The Guidance reiterates the requirement to aggregate transactions that are conducted by the same person. For example, a financial institution is considered to have knowledge that the same person deposited $11,000 in cash transactions in a single business day if it is aware that the same individual made both a $5,000 cash deposit into his personal account and, later that same business day, a $6,000 cash deposit into his employer’s business account. Accordingly, the financial institution is required to file a CTR. Specifically, the financial institution is expected to complete two sections identifying the persons on whose behalf the transactions were conducted. The remaining parts of the CTR should be filled out according to the form instructions.  (NOTE:  If a customer owns several businesses that are not incorporated, the account or accounts of the customer and the transactions must be aggregated.)

The new Guidance also addresses an issue raised when a corporation owned by a customer pays a significant number of personal expenses of the customer. In cases in which a corporation pays some of the customer’s personal expenses, the customer and the corporation may not be operating separately and independently and the customer’s cash transactions may need to be aggregated with that of the corporation.

B.        On Whose Behalf Were the Transactions Conducted?

Although multiple businesses may share a common owner, the presumption is that separately incorporated entities are independent persons. Therefore, the currency transactions of separately incorporated businesses should not automatically be aggregated as being on behalf of any one person simply because those businesses are owned by the same person. The presumption that the entities are separate, however, is rebuttable. It is ultimately up to a financial institution to determine, based on information obtained in the ordinary course of business, whether multiple businesses that share a common owner are, in fact, being operated independently depending on all the facts and circumstances. The results of this determination affect whether the businesses' currency transactions should be aggregated for purposes of complying with currency transaction reporting obligations.  

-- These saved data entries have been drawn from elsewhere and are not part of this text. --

p-thermo_repair (HaijiaoShi/BIM): 00621 - Dioxin degradation
Organism: an organism or community that the file does not name
5 reactions and 15 genes.

reaction | equation | compartment | EC | gene rule | PMID
hydroxymuconate tautomerase | 2-Hydroxymuconate => gamma-Oxalocrotonate | cytosol | 5.3.2.6 | RTMO00927 or RTMO01262 or RTMO01828 or RTMO01885 | -
4-Oxalocrotonate carboxy-lyase | gamma-Oxalocrotonate => CO2 + 2-Hydroxy-2,4-pentadienoate | cytosol | 4.1.1.77 | RTMO01886 or RTMO01251 | -
4-hydroxy-2-oxopentanoate hydro-lyase (2-oxopent-4-enoate-forming) | H2O + 2-Hydroxy-2,4-pentadienoate => 4-Hydroxy-2-oxopentanoate | cytosol | 4.2.1.80 | RTMO01255 | -
4-hydroxy-2-oxopentanoate pyruvate-lyase (acetaldehyde-forming) | 4-Hydroxy-2-oxopentanoate => Acetaldehyde + H+ + Pyruvate | cytosol | 4.1.3.39, 4.1.2.n4, 4.1.2.- | RTMO01252 or RTMO03547 or RTMO01887 | -
acetaldehyde:NAD+ oxidoreductase (CoA-acetylating) | Acetaldehyde + CoA + NAD+ <=> Acetyl-CoA + H+ + NADH | cytosol | 1.2.1.10 | RTMO01253 or RTMO02838 or RTMO03546 or RTMO04740 or RTMO01888 | -

Genes: RTMO01253, RTMO02838, RTMO03546, RTMO04740, RTMO01888, RTMO01252, RTMO03547, RTMO01887, RTMO01255, RTMO01886, RTMO01251, RTMO00927, RTMO01262, RTMO01828, RTMO01885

C.        Factors to be Considered

In determining whether two or more separately incorporated entities are being operated in a manner that makes them something other than separate and independent businesses, no single issue is controlling. The following factors should be considered in making a determination:

  • Do the corporations have joint employees?
  • Do the corporations have separate payroll accounts?
  • Are the two corporations in the same business?
  • Are there fund transfers between the accounts of the two corporations?
  • Do the corporations operate under the same premises?
  • Does one corporation supply goods or services to the other?
  • Does one corporation make payments to third parties on behalf of the other?

Since these determinations are subjective in nature, financial institutions may want to be aggressive in making aggregation determinations to avoid supervisory criticism.